From the line with "- N-Acetyl-D-galactosamine 6-phosphate" through the line with "- ATP + Galactose", repeat the entries verbatim, both end lines included, and add nothing.

- **Records supplied**:
= Beginning of Section =

78. Fumarate transport via proton symport (3 H) (periplasm)
   Fumarate [periplasm] + 3 H+ [periplasm] → Fumarate [cytosol] + 3 H+ [cytosol]
   Genes: k141_130_19
   MetaNetX MNXR99712

79. D-galactarte transport via proton symport, reversible (periplasm)
   D-Galactarate [periplasm] + H+ [periplasm] → D-Galactarate [cytosol] + H+ [cytosol]
   Genes: k141_101_11 or k141_126_145
   MetaNetX MNXR99962

80. D-galactose transport via ABC system (periplasm), EC 3.6.3.17
   ATP [cytosol] + D-Galactose [periplasm] + H2O [cytosol] → ADP [cytosol] + D-Galactose [cytosol] + H+ [cytosol] + Phosphate [cytosol]
   Genes: k141_143_25
   MetaNetX MNXR100023

81. D-galactose transport in via proton symport (periplasm)
   D-Galactose [periplasm] + H+ [periplasm] → D-Galactose [cytosol] + H+ [cytosol]
   Genes: k141_39_39 or k141_63_133
   Rhea 29019, 29020; MetaNetX MNXR100026

82. D-glucuronate transport via proton symport, reversible (periplasm)
   D-Glucuronate [periplasm] + H+ [periplasm] → D-Glucuronate [cytosol] + H+ [cytosol]
   Genes: k141_34_21
   Rhea 28955, 28956; MetaNetX MNXR100234

83. D-glucose transport via PEP:Pyr PTS (periplasm)
   D-Glucose [periplasm] + Phosphoenolpyruvate [cytosol] → D-Glucose 6-phosphate [cytosol] + Pyruvate [cytosol]
   Genes: k141_132_16
   MetaNetX MNXR100237

84. D-glucose transport in via proton symport (periplasm)
   D-Glucose [periplasm] + H+ [periplasm] → D-Glucose [cytosol] + H+ [cytosol]
   Genes: k141_165_28 or k141_39_39 or k141_63_133
   MetaNetX MNXR100238

85. L-glutamine transport via ABC system (periplasm), EC 3.6.3.21
   ATP [cytosol] + L-Glutamine [periplasm] + H2O [cytosol] → ADP [cytosol] + L-Glutamine [cytosol] + H+ [cytosol] + Phosphate [cytosol]
   Genes: k141_116_23
   Rhea 29895, 29896; MetaNetX MNXR100258

86. 4-aminobutyrate/glutamate antiport (periplasm)
   4-Aminobutanoate [cytosol] + L-Glutamate [periplasm] ⇌ 4-Aminobutanoate [periplasm] + L-Glutamate [cytosol]
   Genes: k141_22_14
   Rhea 28919, 28920; MetaNetX MNXR100276

87. L-glutamate transport via ABC system (periplasm), EC 3.6.3.21
   ATP [cytosol] + L-Glutamate [periplasm] + H2O [cytosol] → ADP [cytosol] + L-Glutamate [cytosol] + H+ [cytosol] + Phosphate [cytosol]
   Genes: k141_103_23 or k141_25_27 or k141_26_68 or k141_33_17
   Rhea 29035, 29036; MetaNetX MNXR100299

88. L-glutamate transport via proton symport, reversible (periplasm)
   L-Glutamate [periplasm] + H+ [periplasm] → L-Glutamate [cytosol] + H+ [cytosol]
   Genes: k141_154_73
   MetaNetX MNXR100300

89. Glyceraldehyde facilitated diffusion (periplasm)
   D-Glyceraldehyde [periplasm] ⇌ D-Glyceraldehyde [cytosol]
   Genes: k141_106_141 or k141_109_1
   MetaNetX MNXR100311

90. Glycolate transport via proton symport, reversible (periplasm)
   Glycolate [periplasm] + H+ [periplasm] → Glycolate [cytosol] + H+ [cytosol]
   Genes: k141_100_31
   Rhea 29411, 29412; MetaNetX MNXR100334

91. Glycerol transport via channel (periplasm)
   Glycerol [cytosol] ⇌ Glycerol [periplasm]
   Genes: k141_106_141 or k141_109_1 or spontaneous
   Rhea 29675, 29676; MetaNetX MNXR100343

92. Glutathione export via ABC system (cytoplasm to periplasm)
   ATP [cytosol] + Reduced glutathione [cytosol] + H2O [cytosol] → ADP [cytosol] + Reduced glutathione [periplasm] + H+ [cytosol] + Phosphate [cytosol]
   Genes: k141_115_11 or k141_126_4 or k141_48_22
   Rhea 29787, 29788; MetaNetX MNXR100447

93. Guanine transport in via proton symport (periplasm)
   Guanine [periplasm] + H+ [periplasm] → Guanine [cytosol] + H+ [cytosol]
   Genes: k141_90_61
   MetaNetX MNXR100466

94. Guanine transport via diffusion (periplasm)
   Guanine [periplasm] ⇌ Guanine [cytosol]
   Genes: k141_90_61
   MetaNetX MNXR100465

95. H2O transport via diffusion (periplasm)
   H2O [periplasm] ⇌ H2O [cytosol]
   Genes: k141_109_1 or spontaneous
   Rhea 29667, 29668; MetaNetX MNXR98641

96. Hydrogen transport diffusion (periplasm)
   Hydrogen [periplasm] ⇌ Hydrogen [cytosol]
   Genes: spontaneous or (k141_158_2 and k141_158_4)
   MetaNetX MNXR100495

97. Mercury  Hg2  transport via diffusion  periplasm to cytoplasm
   Mercury charged 2 [periplasm] → Mercury charged 2 [cytosol]

98. L-histidine transport via ABC system (periplasm), EC 3.6.3.21
   ATP [cytosol] + H2O [cytosol] + L-Histidine [periplasm] → ADP [cytosol] + H+ [cytosol] + L-Histidine [cytosol] + Phosphate [cytosol]
   Genes: k141_33_17 or k141_39_3
   Rhea 29891, 29892; MetaNetX MNXR100644

99. L-isoleucine transport via ABC system (periplasm)
   ATP [cytosol] + H2O [cytosol] + L-Isoleucine [periplasm] → ADP [cytosol] + H+ [cytosol] + L-Isoleucine [cytosol] + Phosphate [cytosol]
   Genes: k141_152_43 or k141_25_29 or k141_33_17 or (k141_143_25 and k141_25_29) or (k141_25_29 and k141_39_3)
   Rhea 29819, 29820; MetaNetX MNXR100821

100. Indole transport via proton symport, irreversible (periplasm)
   H+ [periplasm] + Indole [periplasm] → H+ [cytosol] + Indole [cytosol]
   Genes: k141_3_10 or (k141_39_160 and k141_3_10) or (k141_3_10 and k141_44_12)
   Rhea 29227, 29228; MetaNetX MNXR100835

101. L-alanyl-D-glutamate transport in via proton symport (periplasm)
   L-alanine-D-glutamate [periplasm] + H+ [periplasm] → L-alanine-D-glutamate [cytosol] + H+ [cytosol]
   Genes: k141_90_4
   Rhea 35123, 35124; MetaNetX MNXR101004

102. L-alanyl-L-glutamate transport in via proton symport (periplasm)
   L-alanine-L-glutamate [periplasm] + H+ [periplasm] → L-alanine-L-glutamate [cytosol] + H+ [cytosol]
   Genes: k141_90_4
   Rhea 35131, 35132; MetaNetX MNXR101006

103. Lactose transport via proton aniport (periplasm)
   H+ [periplasm] + Lactose [cytosol] → H+ [cytosol] + Lactose [periplasm]
   Genes: k141_120_89
   Rhea 28863, 28864; MetaNetX MNXR101026

104. L-leucine transport via ABC system (periplasm)
   ATP [cytosol] + H2O [cytosol] + L-Leucine [periplasm] → ADP [cytosol] + H+ [cytosol] + L-Leucine [cytosol] + Phosphate [cytosol]
   Genes: k141_152_43 or k141_25_29 or k141_33_17 or k141_39_3 or (k141_143_25 and k141_25_29) or (k141_25_29 and k141_39_3)
   Rhea 29807, 29808; MetaNetX MNXR101054

105. L-Lyxose transport via proton symport (periplasm)
   H+ [periplasm] + L-Lyxose [periplasm] → H+ [cytosol] + L-Lyxose [cytosol]
   Genes: k141_116_204
   MetaNetX MNXR101271

106. L-lactate reversible transport via proton symport (periplasm)
   H+ [periplasm] + L-Lactate [periplasm] → H+ [cytosol] + L-Lactate [cytosol]
   Genes: k141_100_31
   Rhea 29415, 29416; MetaNetX MNXR101277

107. Maltohexaose transport via ABC system (periplasm)
   ATP [cytosol] + H2O [cytosol] + Maltohexaose [periplasm] → ADP [cytosol] + H+ [cytosol] + Maltohexaose [cytosol] + Phosphate [cytosol]
   Genes: k141_100_66 or k141_127_10
   MetaNetX MNXR101353

108. Maltose transport via ABC system (periplasm), EC 3.6.3.19
   ATP [cytosol] + H2O [cytosol] + Maltose [periplasm] → ADP [cytosol] + H+ [cytosol] + Maltose [cytosol] + Phosphate [cytosol]
   Genes: k141_100_66 or k141_127_10
   Rhea 22132, 22133; MetaNetX MNXR101362

109. Maltose transport via PEP:Pyr PTS (periplasm)
   Maltose [periplasm] + Phosphoenolpyruvate [cytosol] → Maltose 6'-phosphate [cytosol] + Pyruvate [cytosol]
   Genes: k141_132_16
   MetaNetX MNXR101363

110. Malate transport via proton symport (3 H) (periplasm)
   3 H+ [periplasm] + L-Malate [periplasm] → 3 H+ [cytosol] + L-Malate [cytosol]
   Genes: k141_130_19
   MetaNetX MNXR101371

111. D-mannose transport via PEP:Pyr PTS (periplasm)
   D-Mannose [periplasm] + Phosphoenolpyruvate [cytosol] → D-Mannose 6-phosphate [cytosol] + Pyruvate [cytosol]
   Genes: k141_132_16
   MetaNetX MNXR101401

112. Methanol reversible transport via diffusion (periplasm)
   Methanol [periplasm] ⇌ Methanol [cytosol]
   Genes: spontaneous
   Rhea 34871, 34872; MetaNetX MNXR101464

113. 1-O-methyl-Beta-D-glucuronate transport via proton symport (periplasm)
   H+ [periplasm] + 1-O-methyl-Beta-D-glucuronate [periplasm] → H+ [cytosol] + 1-O-methyl-Beta-D-glucuronate [cytosol]
   Genes: k141_152_39
A KEGG organism pathway
Organism: Helicobacter pylori Shi417 (Prokaryotes > Bacteria > Campylobacterota > Helicobacter)

## Reactions
Ammonia => L-Glutamine. ATP + L-Glutamate + Ammonia <=> ADP + Orthophosphate + L-Glutamine (R00253, EC 6.3.1.2). Catalysed by glutamine synthetase: HPSH417_02435.
L-Glutamine => Carbamoyl phosphate. 2 ATP + L-Glutamine + HCO3- + H2O <=> 2 ADP + Orthophosphate + L-Glutamate + Carbamoyl phosphate (R00575, EC 6.3.5.5). Catalysed by carbamoyl-phosphate synthase large subunit: carB (HPSH417_04460); carbamoyl-phosphate synthase small subunit: HPSH417_06070.
L-Arginine => L-Ornithine + Urea. L-Arginine + H2O <=> L-Ornithine + Urea (R00551, EC 3.5.3.1). Catalysed by arginase: HPSH417_07680.
L-Glutamate <=> Ammonia. L-Glutamate + NADP+ + H2O <=> 2-Oxoglutarate + Ammonia + NADPH + H+ (R00248, EC 1.4.1.4). Catalysed by glutamate dehydrogenase (NADP+): HPSH417_05065.
L-Glutamine => Ammonia. L-Glutamine + H2O <=> L-Glutamate + Ammonia (R00256, EC 6.3.5.5). Catalysed by carbamoyl-phosphate synthase large subunit: carB; carbamoyl-phosphate synthase small subunit: HPSH417_06070.
Urea => Ammonia + HCO3-. Urea + 2 H2O <=> HCO3- + 2 Ammonia (R13420, EC 3.5.1.5). Catalysed by urease subunit alpha: ureB (HPSH417_00340); urease subunit gamma/beta: HPSH417_00345.
2-Oxoglutarate => L-Glutamate. L-Aspartate + 2-Oxoglutarate <=> Oxaloacetate + L-Glutamate (R00355, EC 2.6.1.1). Catalysed by aspartate aminotransferase: HPSH417_03240.

The pathway described above: Arginine biosynthesis - Helicobacter pylori Shi417
KEGG pathway hhr00220
Class: Metabolism > Amino acid metabolism
A KEGG organism pathway
Organism: Lactococcus lactis subsp. lactis Il1403 (Prokaryotes > Bacteria > Bacilli > Lactococcus)

[Reaction sequence 1]
1) Chorismate <=> Isochorismate (R01717, EC 5.4.4.2). Catalysed by menaquinone-specific isochorismate synthase: menF (L0168).
2) Isochorismate => 2-Succinyl-5-enolpyruvyl-6-hydroxy-3-cyclohexene-1-carboxylate. Isochorismate + 2-Oxoglutarate <=> 2-Succinyl-5-enolpyruvyl-6-hydroxy-3-cyclohexene-1-carboxylate + CO2 (R08165, EC 2.2.1.9). Catalysed by 2-succinyl-5-enolpyruvyl-6-hydroxy-3-cyclohexene-1-carboxylate synthase: menD (L0169).
3) 2-Succinyl-5-enolpyruvyl-6-hydroxy-3-cyclohexene-1-carboxylate => (1R,6R)-6-Hydroxy-2-succinylcyclohexa-2,4-diene-1-carboxylate. 2-Succinyl-5-enolpyruvyl-6-hydroxy-3-cyclohexene-1-carboxylate <=> (1R,6R)-6-Hydroxy-2-succinylcyclohexa-2,4-diene-1-carboxylate + Pyruvate (R08166, EC 4.2.99.20). Catalysed by 2-succinyl-6-hydroxy-2,4-cyclohexadiene-1-carboxylate synthase: menX (L0170).
4) (1R,6R)-6-Hydroxy-2-succinylcyclohexa-2,4-diene-1-carboxylate => 2-Succinylbenzoate. 2-Succinylbenzoate + H2O <=> (1R,6R)-6-Hydroxy-2-succinylcyclohexa-2,4-diene-1-carboxylate (R04031, EC 4.2.1.113). Catalysed by o-succinylbenzoate synthase: yhdB (L131805).
5) 2-Succinylbenzoate => 2-Succinylbenzoyl-CoA. ATP + 2-Succinylbenzoate + CoA <=> AMP + Diphosphate + 2-Succinylbenzoyl-CoA (R04030, EC 6.2.1.26). Catalysed by o-succinylbenzoate---CoA ligase: menE (L0172).
6) 2-Succinylbenzoyl-CoA <=> 1,4-Dihydroxy-2-naphthoyl-CoA. 2-Succinylbenzoyl-CoA <=> 1,4-Dihydroxy-2-naphthoyl-CoA + H2O (R07263, EC 4.1.3.36). Catalysed by naphthoate synthase: menB (L0171).
7) 1,4-Dihydroxy-2-naphthoyl-CoA => 1,4-Dihydroxy-2-naphthoate. 1,4-Dihydroxy-2-naphthoyl-CoA + H2O <=> 1,4-Dihydroxy-2-naphthoate + CoA (R07262, EC 3.1.2.28). Catalysed by 1,4-dihydroxy-2-naphthoyl-CoA hydrolase: yhdA (L131392).
8) 1,4-Dihydroxy-2-naphthoate + all-trans-Polyprenyl diphosphate => Demethylmenaquinol. all-trans-Polyprenyl diphosphate + 1,4-Dihydroxy-2-naphthoate <=> Demethylmenaquinol + Diphosphate + CO2 (R10757, EC 2.5.1.74). Catalysed by 1,4-dihydroxy-2-naphthoate polyprenyltransferase: ybiG (L187450).
9) Demethylmenaquinol => Menaquinol. Reaction R09736. No gene of this genome is placed on this step.

[Further reactions]
* Phylloquinone => Phylloquinol. Phylloquinone + NADH + H+ <=> Phylloquinol + NAD+ (R03816, EC 1.6.5.2). Catalysed by NAD(P)H dehydrogenase (quinone): yweD (L29875).
* Menaquinone => Menaquinol. Menaquinone + H+ + NADH <=> Menaquinol + NAD+ (R02964, EC 1.6.5.2). Catalysed by NAD(P)H dehydrogenase (quinone): yweD.

Name of this pathway: Ubiquinone and other terpenoid-quinone biosynthesis - Lactococcus lactis subsp. lactis Il1403
KEGG pathway lla00130
Class: Metabolism > Metabolism of cofactors and vitamins
Chlorocyclohexane and chlorobenzene degradation - Acinetobacter baumannii AB5075-UW
KEGG pathway aban00361
Organism: Acinetobacter baumannii AB5075-UW (Prokaryotes > Bacteria > other Gammaproteobacteria > Acinetobacter)
Class: Metabolism > Xenobiotics biodegradation and metabolism

Reactions:
* 4-Chlorocatechol => 3-Chloro-cis,cis-muconate. 4-Chlorocatechol + Oxygen <=> 3-Chloro-cis,cis-muconate (R04258, EC 1.13.11.1). Catalysed by catechol 1,2-dioxygenase: catA (ABUW_1875).
* 3-Chloro-cis,cis-muconate => Protoanemonin. 3-Chloro-cis,cis-muconate <=> Protoanemonin + Hydrochloric acid + CO2 (R05390, EC 5.5.1.1). Catalysed by muconate cycloisomerase: catB (ABUW_1877).
* Tetrachlorocatechol => Tetrachloro-cis,cis-muconate. Tetrachlorocatechol + Oxygen <=> Tetrachloro-cis,cis-muconate (R09134, EC 1.13.11.1). Catalysed by catechol 1,2-dioxygenase: catA.
One subsystem of 1947574.0 (lanl/friendlyNets), a genome-scale metabolic model of Succinatimonas sp. UBA6849: 6 reactions and 6 genes.
The model file names no subsystems; reactions are grouped by the subsystem or pathway that their identifiers have in BiGG, VMH, KEGG or MetaCyc.

- D-Tagatose 6-phosphate + ATP => D-Tagatose 1,6-biphosphate + ADP + H+ in the cytosol. ATP:D-tagatose-6-phosphate 1-phosphotransferase (EC 2.7.1.11, 2.7.1.144, 2.7.1.56), encoded by MCI6346655.1.
- UDP-glucose <=> UDP-galactose in the cytosol. UDPglucose 4-epimerase (EC 5.1.3.2), encoded by MCI6345261.1.
- UDP-glucose + D-Galactose 1-phosphate <=> UDP-galactose + Glucose-1-phosphate in the cytosol. UDPglucose:alpha-D-galactose-1-phosphate uridylyltransferase (EC 2.7.7.12), encoded by MCI6345260.1.
- N-Acetyl-D-galactosamine 6-phosphate + H2O <=> D-Galactosamine 6-phosphate + Acetate in the cytosol. N-Acetyl-D-galactosamine 6-phosphate amidohydrolase (EC 3.5.1.25), encoded by MCI6346119.1 or MCI6345149.1.
- ATP + Galactose => ADP + H+ + D-Galactose 1-phosphate in the cytosol. ATP:D-galactose 1-phosphotransferase (EC 2.7.1.6), encoded by MCI6345259.1.
- D-Galactose 1-phosphate + UTP => PPi + UDP-galactose in the cytosol. UTP:alpha-D-galactose-1-phosphate uridylyltransferase (EC 2.7.7.10), encoded by MCI6345260.1.

Subsystem: Galactose metabolism
One subsystem of AGORA2 Helicobacter pylori Hp P 25c, a genome-scale metabolic model of Helicobacter pylori Hp P 25c, version 2.01: 7 reactions and 11 genes.
Reactions are grouped by the subsystem they have in other AGORA2 strains.

1. hydroxyethylthiazole kinase, EC 2.7.1.50
   4-Methyl-5-(2-hydroxyethyl)-thiazole + ATP → 4-Methyl-5-(2-phosphoethyl)-thiazole + ADP + H+  (cytoplasm)
   Genes: AYS75_RS05065 or WP_000910660.1

2. thiamine-phosphate diphosphorylase, EC 2.5.1.3
   2-Methyl-4-amino-5-hydroxymethylpyrimidine diphosphate + 4-Methyl-5-(2-phosphoethyl)-thiazole + H+ → Diphosphate + Thiamin monophosphate  (cytoplasm)
   Genes: AYS75_RS05055

3. Thiamine-phosphate diphosphorylase
   2-Methyl-4-amino-5-hydroxymethylpyrimidine diphosphate + 4-Methyl-5-[2-(phosphonooxy)ethyl]-1,3-thiazole-2-carboxylate + 2 H+ ⇌ CO2 + Diphosphate + Thiamin monophosphate  (cytoplasm)
   Genes: 992111.3.1061_5.peg

4. hydroxymethylpyrimidine kinase (ATP), EC 2.7.1.49
   4-Amino-5-hydroxymethyl-2-methylpyrimidine + ATP → 4-Amino-2-methyl-5-phosphomethylpyrimidine + ADP + H+  (cytoplasm)
   Genes: AYS75_RS05060

5. phosphomethylpyrimidine kinase, EC 2.7.4.7
   4-Amino-2-methyl-5-phosphomethylpyrimidine + ATP → 2-Methyl-4-amino-5-hydroxymethylpyrimidine diphosphate + ADP  (cytoplasm)
   Genes: 992111.3.1062_18.peg

6. thiazole phosphate synthesis
   ATP + L-cysteine + 1-deoxy-D-xylulose 5-phosphate + L-tyrosine → 4-Hydroxy-benzyl alcohol + 4-Methyl-5-(2-phosphoethyl)-thiazole + L-alanine + AMP + CO2 + H2O + H+ + Diphosphate  (cytoplasm)
   Genes: unknown gene and AYS75_RS04905 and unknown gene and (AYS75_RS01625 or AYS75_RS03615 or WP_001147562.1) and unknown genes

7. Thiamin Pyrophosphokinase (Ec 2.7.6.2)
   ATP + Thiamin → AMP + H+ + Thiamine diphosphate  (cytoplasm)
   Genes: AYS75_RS06845

Genes: AYS75_RS05065, WP_000910660.1, AYS75_RS05060, 992111.3.1062_18.peg, AYS75_RS04905, AYS75_RS01625, AYS75_RS03615, WP_001147562.1, AYS75_RS06845, AYS75_RS05055, 992111.3.1061_5.peg

Subsystem: Thiamine metabolism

= End of Section =

- **Finished exercise**:
- N-Acetyl-D-galactosamine 6-phosphate + H2O <=> D-Galactosamine 6-phosphate + Acetate in the cytosol. N-Acetyl-D-galactosamine 6-phosphate amidohydrolase (EC 3.5.1.25), encoded by MCI6346119.1 or MCI6345149.1.
- ATP + Galactose => ADP + H+ + D-Galactose 1-phosphate in the cytosol. ATP:D-galactose 1-phosphotransferase (EC 2.7.1.6), encoded by MCI6345259.1.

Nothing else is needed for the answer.